La salvezza completa
Con la sua Assunzione Maria anzitutto ci presenta il cristianesimo come religione del futuro assoluto. Parla anche all’uomo contemporaneo, quasi ammonendolo, perché questi consuma la sua esistenza nel quotidiano e pone le sue scelte nella breve terra dell’oggi, senza pretendere che esse debbano scaturire da lontano (assenza della tradizione) o debbano portare lontano (assenza dell’apertura al futuro ultimo), restando così irretito nelle forre del presentismo.
D’altra parte, il presentismo non è il tempo buono per l’uomo del nostro “tempo debole”, né la storia, nel suo insieme, è adeguata risposta al radicalismo della tensione al futuro che è dentro il suo cuore: «L’istinto del cuore - afferma la Gaudium et spes - lo fa giudicare rettamente, quando aborrisce e respinge l’idea [...] di un annientamento definitivo della sua persona» (n. 18). Perciò dice bene il filosofo Michele Federico Sciacca, quando afferma, con amabile ironia: «Io con la storia mi accendo la pipa» (Come si vince a Waterloo, Milano 1965, p. 12).

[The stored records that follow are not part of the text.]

rpl19 (ZFIN:ZDB-GENE-040426-2290)
GO-CAM causal activity model. Organism: Danio rerio.

Annotated activities:
- rpl19 acts causally upstream of or within hemopoiesis [mutant phenotype: PMID 24341334]
Pathway figure: Heme biosynthetic pathway
Paper: Theranostic Uses of the Heme Pathway in Neuro-Oncology: Protoporphyrin IX (PpIX) and Its Journey from Photodynamic Therapy (PDT) through Photodynamic Diagnosis (PDD) to Sonodynamic Therapy (SDT). Stuart L. Marcus, et al. Cancers (Basel). 2024 Feb;16(4). PMC10886505, F1

Caption: The heme biosynthetic pathway [5]. The red arrows highlight the direct metabolic steps from 5-aminolevulinic acid (in blue box) to protoporphyrin IX (in red box)
BCCP-monomers (cpd22422) in ModelSEED biochemistry

formula C6H14N2OR2, charge 2; SMILES *[NH2+][C@@H](CCCC[NH3+])C(*)=O

Synonyms: 3-methylcrotonoyl-CoA-carboxylase-lysine; BCCP-L-lysine; Calmodulin-N6-methyl-L-lysine-22; Cullin-L-Lysine; DNA-Ligase-L-lysine; Deoxyhypusine-Synthase-Lysine; EF-P-L-lysine; Fructose-BisPO4-Aldolase-Lysine

MetaCyc 3-methylcrotonoyl-CoA-carboxylase-lysine, Alpha-Tubulin-L-Lysine, BCCP-L-lysine; ChEBI 29969

Formed in:
- H2O + Tubulin-acetyl-L-lysine <=> Acetate + BCCP-monomers (rxn41256, EC 3.5.1.98)
- EIF5A-LYSINE + N-4-aminobutylidene-enzyme-lysine <=> BCCP-monomers + N-4-aminobutylidene-eIF5A-lysine (rxn41461)
- 3 H+ + 5-Phospho-terminated-DNAs + DNA-Ligase-L-lysine-adenylate <=> BCCP-monomers + A-5-prime-PP-5-prime-DNA (rxn41528)
- 2 H+ + 5-Phospho-terminated-DNAs + DNA-Ligase-L-lysine-guanylate <=> BCCP-monomers + G-5-prime-PP-5-prime-DNA (rxn43393)
- H2O + NAD + Tubulin-acetyl-L-lysine <=> Nicotinamide + BCCP-monomers + O-Acetyl-ADP-ribose (rxn43637)
- H2O + Lipoyl-Protein-N6-lipoyllysine <=> (R)-Lipoic acid + BCCP-monomers (rxn44280)
- 3 H+ + p-his-tRNAS + RNA-Ligase-L-lysine-adenylate <=> App-his-tRNAs + BCCP-monomers (rxn44309)
- 3 H+ + 3-Prime-Phosphate-Terminated-DNAs + DNA-Ligase-L-lysine-adenylate <=> BCCP-monomers + DNA-with-3-prime-pp-5-prime-A-cap (rxn44735)
- 3 H+ + 3-Prime-Phosphate-Terminated-RNAs + RNA-Ligase-L-lysine-adenylate <=> BCCP-monomers + RNA-with-3-prime-pp-5-prime-A-cap (rxn45917)
- O2 + 2-Oxoglutarate + CPD-8581 <=> CO2 + Succinate + Formaldehyde + BCCP-monomers (rxn57014)
- H2O + Acceptor + CPD-8581 <=> Formaldehyde + BCCP-monomers + Donor-H2 (rxn57557)
- NAD + H+ + Lipoyl-Protein-N6-lipoyllysine <=> BCCP-monomers + O-lipoyl-ADP-ribose nicotinamide (rxn57868)
- 2 O2 + 2 2-Oxoglutarate + Protein N6,N6-dimethyl-L-lysine <=> 2 CO2 + 2 Succinate + 2 Formaldehyde + BCCP-monomers (rxn58649)
- 3 O2 + 3 2-Oxoglutarate + Rubisco-trimethylated-lysine <=> 3 CO2 + 3 Succinate + 3 Formaldehyde + BCCP-monomers (rxn58796)
- 2 H2O + Protein N6,N6-dimethyl-L-lysine + 2 Acceptor <=> 2 Formaldehyde + BCCP-monomers + 2 Donor-H2 (rxn58823)
- 4 H2O + 2 Fe+3 + Protein-Histidines + N(6)-(pyridoxal phosphate)-L-lysine residue <=> 3 H+ + 3-Oxopropanoate + 4-Amino-5-phosphomethyl-2-methylpyrimidine + 2 Fe+2 + BCCP-monomers + (2S)-2-amino-5-hydroxy-4-oxopentanoate residue (rxn60435)
Consumed in:
- ATP + BIOT + BCCP-monomers <=> PPi + AMP + BCCP-biotin-monomers (rxn19236, EC 6.3.4.15)
- BCCP-monomers + Octanoylated-Gcv-H <=> Gcv-H + Octanoylated-domains (rxn40803, EC 2.3.1.204)
- ATP + BCCP-monomers + (R)-beta-lysine <=> PPi + AMP + H+ + EF-P-lysyl-lysine (rxn41031)
- ATP + (R)-Lipoic acid + BCCP-monomers <=> PPi + AMP + H+ + Lipoyl-Protein-N6-lipoyllysine (rxn41348, EC 6.3.1.20)
- 3 S-Adenosyl-L-methionine + BCCP-monomers <=> 3 S-Adenosyl-homocysteine + 3 H+ + Rubisco-trimethylated-lysine (rxn41402, EC 2.1.1.127, 2.1.1.259)
- Lipoyl-AMP + BCCP-monomers <=> AMP + 2 H+ + Lipoyl-Protein-N6-lipoyllysine (rxn41745)
- Acetyl-CoA + BCCP-monomers <=> CoA + H+ + Tubulin-acetyl-L-lysine (rxn41832, EC 2.3.1.48)
- NAD + BCCP-monomers <=> 2 H+ + Nicotinamide ribonucleotide + DNA-Ligase-L-lysine-adenylate (rxn41894)
- BCCP-monomers + PROTEIN-LIPOYLLYSINE <=> Gcv-H + Lipoyl-Protein-N6-lipoyllysine (rxn41928, EC 2.3.1.200)
- ATP + BIOT + BCCP-monomers <=> PPi + AMP + H+ + Biotinylated-MadF-Proteins (rxn42138, EC 6.3.4.11)
- Dehydrospermidine + BCCP-monomers <=> 1,3-Propanediamine + N-4-aminobutylidene-enzyme-lysine (rxn42141)
- S-Adenosyl-L-methionine + BCCP-monomers <=> S-Adenosyl-homocysteine + H+ + Histone N6-methyl-L-lysine (rxn42504, EC 2.1.1.43)
- BCCP-monomers + S-ubiquitinyl-UCP-E2-L-cysteine <=> H+ + L-Cysteine-Desulfurases + PROTEIN-N-UBIQUITYL-LYSINE (rxn43019, EC 2.3.2.n)
- NADPH + O2 + H+ + BCCP-monomers <=> H2O + NADP + EF-P-lysyl-hydroxylysine (rxn43085)
- Myristoyl-CoA + BCCP-monomers <=> CoA + H+ + N-myristoyl-lysine-in-protein (rxn43365, EC 2.3.1.M50)
- Octanoyl-ACP + BCCP-monomers <=> H+ + ACP + Octanoylated-domains (rxn43400, EC 2.3.1.181)
- ATP + octanoate + BCCP-monomers <=> PPi + AMP + H+ + Octanoylated-domains (rxn44377)
- ATP + BCCP-monomers <=> PPi + H+ + DNA-Ligase-L-lysine-adenylate (rxn44455)
- ATP + BCCP-monomers <=> PPi + H+ + RNA-Ligase-L-lysine-adenylate (rxn44997)
- GTP + BCCP-monomers <=> PPi + H+ + DNA-Ligase-L-lysine-guanylate (rxn45236)
- Palmitoyl-CoA + BCCP-monomers <=> CoA + H+ + N-palmitoylglycoproteins (rxn45585)
- BCCP-monomers + S-NEDD8-yl-NEDD8-E2-L-cysteine <=> H+ + L-Cysteine-Desulfurases + PROTEIN-N-UBIQUITYL-LYSINE (rxn46509, EC 2.3.2.32)
- ADP + BCCP-monomers <=> Phosphate + H+ + DNA-Ligase-L-lysine-adenylate (rxn46867)
- BCCP-monomers + bio-5'-AMP <=> AMP + 2 H+ + Biotinylated-MadF-Proteins (rxn58114)
- ATP + BCCP-monomers + (R)-beta-lysine <=> PPi + AMP + H+ + a [elongation-Factor-P]-N6-(beta-lysyl)-L-lysine (rxn58222)
- S-Adenosyl-L-methionine + BCCP-monomers <=> S-Adenosyl-homocysteine + H+ + CPD-8581 (rxn58380)
- 2 S-Adenosyl-L-methionine + BCCP-monomers <=> 2 S-Adenosyl-homocysteine + 2 H+ + Protein N6,N6-dimethyl-L-lysine (rxn58382)
- Pyridoxal phosphate + BCCP-monomers <=> H2O + H+ + N(6)-(pyridoxal phosphate)-L-lysine residue (rxn59083)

Purtroppo, l’uomo contemporaneo sembra farsi bastare quanto entra nelle strette stive di una “nave“ che solca un mare senza orizzonti lunghi. Al cristianesimo ciò non basta: l’Assunzione di Maria ricorda quanto esso pensa sul destino ultimo dell’uomo, che è chiamato a realizzarsi in pienezza e per sempre. È questo il senso della “gloria”, parola che Hans Urs von Balthasar ha genialmente scelto per dire tutto il cristianesimo nella sua monumentale teologia.
È un fatto che molti uomini d’oggi, come denunciava Benedetto XVI, sono scivolati dentro l’anello nero e soffocante del nichilismo, che è filosofia debole, ma che ha certamente la forza di stringere al collo la «bambina speranza», di cui parlava Péguy, e di soffocarla. Dinanzi al labirinto nichilistico che smarrisce l’uomo di oggi disarcionandolo dalle “grandi narrazioni”, inchiodandolo al solo presente, convincendolo che gli possano bastare i futuri brevi, allevandolo soprattutto alla malsana idea di una vita senza “giudizio ultimo”, il cristianesimo, preoccupato, s’impegna ad aiutare l’uomo della post-modernità a uscirne per evitare che finisca nelle fauci della tigre cinica.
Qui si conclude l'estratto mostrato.